### [Directions]
Every record that follows should appear again in your answer, exactly the same.

### [Data to process]
Reaction class: N4x-N4y:*-C1a:C8x+C8y-C8x+C8y
KEGG reaction class RC01827 (atom-type changes at the reaction centre, the different atoms and the matched atoms)

[Substrate-product pairs]
Xanthine / 7-Methylxanthine
Theophylline / Caffeine
Theobromine / 3-Methylxanthine
1,7-Dimethylxanthine / 1-Methylxanthine

[Reactions]
1,7-Dimethylxanthine <=> 1-Methylxanthine (R07943)
1,7-Dimethylxanthine + NADH + H+ + Oxygen <=> 1-Methylxanthine + NAD+ + Formaldehyde + H2O (R07959)
1,7-Dimethylxanthine + NADPH + H+ + Oxygen <=> 1-Methylxanthine + NADP+ + Formaldehyde + H2O (R07960)
Theobromine + NADH + H+ + Oxygen <=> 3-Methylxanthine + NAD+ + Formaldehyde + H2O (R07963)
Theobromine + NADPH + H+ + Oxygen <=> 3-Methylxanthine + NADP+ + Formaldehyde + H2O (R07964)
7-Methylxanthine + NADH + H+ + Oxygen <=> Xanthine + NAD+ + Formaldehyde + H2O (R07965)
7-Methylxanthine + NADPH + H+ + Oxygen <=> Xanthine + NADP+ + Formaldehyde + H2O (R07966)
Caffeine + NADH + H+ + Oxygen <=> Theophylline + NAD+ + Formaldehyde + H2O (R07971)
Caffeine + NADPH + H+ + Oxygen <=> Theophylline + NADP+ + Formaldehyde + H2O (R07972)

[Pathways]
Caffeine metabolism (rn00232)
Metabolic pathways (rn01100)
Biosynthesis of secondary metabolites (rn01110)
Microbial metabolism in diverse environments (rn01120)

[Orthologs]
cytochrome P450 family 1 subfamily A2 [EC:1.14.14.1] (K07409)
7-methylxanthine demethylase [EC:1.14.13.128] (K21724)
# Type 1 Duane Retraction Syndrome
Organism: Homo sapiens
Source: DisGeNet, disease

Members (3):
- CHN1, MAFB, SALL4
MNXR122968: 4-nitroso-2,6-dinitrotoluene nitrosoreductase

Reaction: 4-nitroso-2,6-dinitrotoluene + H(+) + NADPH = 4-hydroxylamino-2,6-dinitrotoluene + NADP(+)
Mass and charge balanced.

The same reaction in each source database:
- MetaCyc RXN-9747 (4-nitroso-2,6-dinitrotoluene nitrosoreductase): 4-hydroxylamino-2,6-dinitrotoluene + NADP+ <= 4-nitroso-2,6-dinitrotoluene + NADPH + H+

### [The completed task]
Reaction class: N4x-N4y:*-C1a:C8x+C8y-C8x+C8y
KEGG reaction class RC01827 (atom-type changes at the reaction centre, the different atoms and the matched atoms)

[Substrate-product pairs]
Xanthine / 7-Methylxanthine
Theophylline / Caffeine
Theobromine / 3-Methylxanthine
1,7-Dimethylxanthine / 1-Methylxanthine

[Reactions]
1,7-Dimethylxanthine <=> 1-Methylxanthine (R07943)
1,7-Dimethylxanthine + NADH + H+ + Oxygen <=> 1-Methylxanthine + NAD+ + Formaldehyde + H2O (R07959)
1,7-Dimethylxanthine + NADPH + H+ + Oxygen <=> 1-Methylxanthine + NADP+ + Formaldehyde + H2O (R07960)
Theobromine + NADH + H+ + Oxygen <=> 3-Methylxanthine + NAD+ + Formaldehyde + H2O (R07963)
Theobromine + NADPH + H+ + Oxygen <=> 3-Methylxanthine + NADP+ + Formaldehyde + H2O (R07964)
7-Methylxanthine + NADH + H+ + Oxygen <=> Xanthine + NAD+ + Formaldehyde + H2O (R07965)
7-Methylxanthine + NADPH + H+ + Oxygen <=> Xanthine + NADP+ + Formaldehyde + H2O (R07966)
Caffeine + NADH + H+ + Oxygen <=> Theophylline + NAD+ + Formaldehyde + H2O (R07971)
Caffeine + NADPH + H+ + Oxygen <=> Theophylline + NADP+ + Formaldehyde + H2O (R07972)

[Pathways]
Caffeine metabolism (rn00232)
Metabolic pathways (rn01100)
Biosynthesis of secondary metabolites (rn01110)
Microbial metabolism in diverse environments (rn01120)

[Orthologs]
cytochrome P450 family 1 subfamily A2 [EC:1.14.14.1] (K07409)
7-methylxanthine demethylase [EC:1.14.13.128] (K21724)
# Type 1 Duane Retraction Syndrome
Organism: Homo sapiens
Source: DisGeNet, disease

Members (3):
- CHN1, MAFB, SALL4
MNXR122968: 4-nitroso-2,6-dinitrotoluene nitrosoreductase

Reaction: 4-nitroso-2,6-dinitrotoluene + H(+) + NADPH = 4-hydroxylamino-2,6-dinitrotoluene + NADP(+)
Mass and charge balanced.

The same reaction in each source database:
- MetaCyc RXN-9747 (4-nitroso-2,6-dinitrotoluene nitrosoreductase): 4-hydroxylamino-2,6-dinitrotoluene + NADP+ <= 4-nitroso-2,6-dinitrotoluene + NADPH + H+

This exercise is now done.